Les assurés à nouveau sous haute pression

"Réalité toute pragmatique: les assurés vont devoir faire un nouvel effort" Keystone Archive

L'association des caisses maladie annonce une hausse des primes pour l'an prochain. Une augmentation de 5 à 10% avec des extrêmes jusqu'à 20%. Pour en avoir le coeur net, les assurés devront attendre l'annonce officielle de la Confédération, en octobre prochain.

Ce contenu a été publié le 28 août 2001 - 17:30

«On assiste chaque année au même cirque», lance d'emblée le conseiller national Stéphane Rossini (PS/VS).

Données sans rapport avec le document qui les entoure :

# Tryptophan metabolism - Pedobacter sp. KBS0701
KEGG pathway pek00380
Organism: Pedobacter sp. KBS0701 (Prokaryotes > Bacteria > Bacteroidota > Pedobacter)
Class: Metabolism > Amino acid metabolism

Reactions
- L-Tryptophan => L-Formylkynurenine. L-Tryptophan + Oxygen <=> L-Formylkynurenine (R00678, EC 1.13.11.11). Catalysed by tryptophan 2,3-dioxygenase: FFJ24_023295.
- 3-Hydroxy-L-kynurenine => 3-Hydroxyanthranilate. 3-Hydroxy-L-kynurenine + H2O <=> 3-Hydroxyanthranilate + L-Alanine (R02668, EC 3.7.1.3). Catalysed by kynureninase: kynU (FFJ24_010900).
- Serotonin => N-Acetylserotonin. Acetyl-CoA + Serotonin <=> CoA + N-Acetylserotonin (R02911, EC 2.3.1.87). Catalysed by aralkylamine N-acetyltransferase: FFJ24_003525.
- 3-Hydroxyanthranilate => Cinnavalininate. 2 3-Hydroxyanthranilate + 4 Oxygen <=> Cinnavalininate + 2 Superoxide + 2 Hydrogen peroxide + 2 H+ (R02670, EC 1.11.1.21, 1.11.1.6). Catalysed by catalase: FFJ24_016250; catalase-peroxidase: katG (FFJ24_001065).
- Indole-3-acetaldehyde => Indole-3-acetate. Indole-3-acetaldehyde + NAD+ + H2O <=> Indole-3-acetate + NADH + H+ (R02678, EC 1.2.1.3). Catalysed by aldehyde dehydrogenase (NAD+): FFJ24_022100.
- L-Formylkynurenine => Formylanthranilate. L-Formylkynurenine + H2O <=> Formylanthranilate + L-Alanine (R03936, EC 3.7.1.3). Catalysed by kynureninase: kynU.
- L-Kynurenine => Anthranilate. L-Kynurenine + H2O <=> Anthranilate + L-Alanine (R00987, EC 3.7.1.3). Catalysed by kynureninase: kynU.
- 2-Oxoadipate => Glutaryl-CoA. 2-Oxoadipate + CoA + NAD+ <=> Glutaryl-CoA + CO2 + NADH + H+ (R01933, EC 1.2.1.-). Catalysed by dihydrolipoyl dehydrogenase: lpdA (FFJ24_005470), lpdA (FFJ24_024720); 2-oxoglutarate dehydrogenase E2 component (dihydrolipoamide succinyltransferase): FFJ24_011105, odhB (FFJ24_018075).
- Glutaryl-CoA => Crotonoyl-CoA. Glutaryl-CoA + Electron-transferring flavoprotein <=> Crotonoyl-CoA + Reduced electron-transferring flavoprotein + CO2 (R02488, EC 1.3.8.6). Catalysed by glutaryl-CoA dehydrogenase: FFJ24_009090, FFJ24_014715.
- Acetoacetyl-CoA => Acetyl-CoA. 2 Acetyl-CoA <=> CoA + Acetoacetyl-CoA (R00238, EC 2.3.1.9). Catalysed by acetyl-CoA C-acetyltransferase: FFJ24_012200.
- 5-Hydroxyindoleacetaldehyde => 5-Hydroxyindoleacetate. 5-Hydroxyindoleacetaldehyde + NAD+ + H2O <=> 5-Hydroxyindoleacetate + H+ + NADH (R04903, EC 1.2.1.3). Catalysed by aldehyde dehydrogenase (NAD+): FFJ24_022100.
- Melatonin => 6-Hydroxymelatonin. Melatonin + [Reduced NADPH---hemoprotein reductase] + Oxygen <=> 6-Hydroxymelatonin + [Oxidized NADPH---hemoprotein reductase] + H2O (R03629, EC 1.14.14.1). Catalysed by cytochrome P450 / NADPH-cytochrome P450 reductase: FFJ24_004595.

Et Christian Chevrolet, rédacteur en chef du journal «Bon à savoir», spécialisé dans la consommation, de surenchérir: «Les caisses annoncent toujours une hausse volumineuse, et font peur à tout le monde. Cette stratégie, développée depuis l'introduction de la Lamal, en 1996, devient agaçante.»

Puiser dans les réserves

Les chiffres avancés par l'association des caisses maladie, santésuisse, ne sont que des prévisions. Les caisses maladie avaient jusqu'à fin juillet pour faire connaître leurs intentions à l'Office fédéral des assurances sociales (OFAS). Et les primes autorisées seront connues dans le courant du mois d'octobre.

Pour cette raison, d'ailleurs, le Département fédéral de l'Intérieur reste silencieux. Et son service de presse refuse de réagir avant la fixation définitive des primes.

Trop tôt pour réagir? Un fait semble certain: avec l'augmentation de l'espérance de la vie et les progrès de la médecine, les coûts de la santé ne cessent d'augmenter. Et les assurés devront passer à la caisse.

«Ces dernières années, l'OFAS nous a demandé de puiser dans nos réserves, mais nous ne pouvons plus jouer là-dessus, et il faudra un réajustement au niveau des primes», résume Nicole Bulliard, porte-parole de santésuisse.

L'automne s'annonce chaud

Christian Chevrolet réfute l'argumentation des assureurs: «ces réserves, ce sont des milliards de francs accumulés. C'est abusif.» Le journaliste, lui, préconise un système de réassurance. Ainsi qu'une révision du système de compensation des risques.

Un exemple qui montre que les positions, et les mesures préconisées, sont multiples. «De toutes parts, on cherche des solutions, mais chacun met la responsabilité sur les autres, et nous tournons en rond», confirme le radical bernois Pierre Triponez. Membre de la Commission de la sécurité sociale et de la santé (CSSS) du Conseil national, il s'était opposé à l'introduction d'une loi sur l'assurance maladie.

A ce sujet, l'automne s'annonce chaud. Au mois d'octobre, quelques jours après la publication des primes 2002, le Conseil des Etats va en effet se pencher sur la révision de la loi sur l'assurance maladie.

Egalement membre de la CSSS, Stéphane Rossini se demande d'ailleurs si les estimations des assureurs n'ont pas un lien avec ce contexte politique. «De tels propos augmentent le mécontentement, explique le politicien. Et valorisent la thèse d'une rupture avec le système actuel.» Les assureurs souhaiteraient notamment augmenter la concurrence entre médecins.

Plafonner les primes à 8% du revenu

Reste une réalité toute pragmatique: les assurés vont devoir faire un nouvel effort. Et cela alors même que leur revenu réel a déjà diminué. «On le constate statistiquement: les revenus n'ont pas suivi l'inflation», confirme Christian Chevrolet.

Le monde politique est conscient de ce problème. Alors qu'une Commission du Conseil des Etats propose de plafonner les primes à 8% du revenu des ménages, d'autres voix s'élèvent pour demander des primes proportionnelles aux revenus. Mais tout cela est de la musique d'avenir.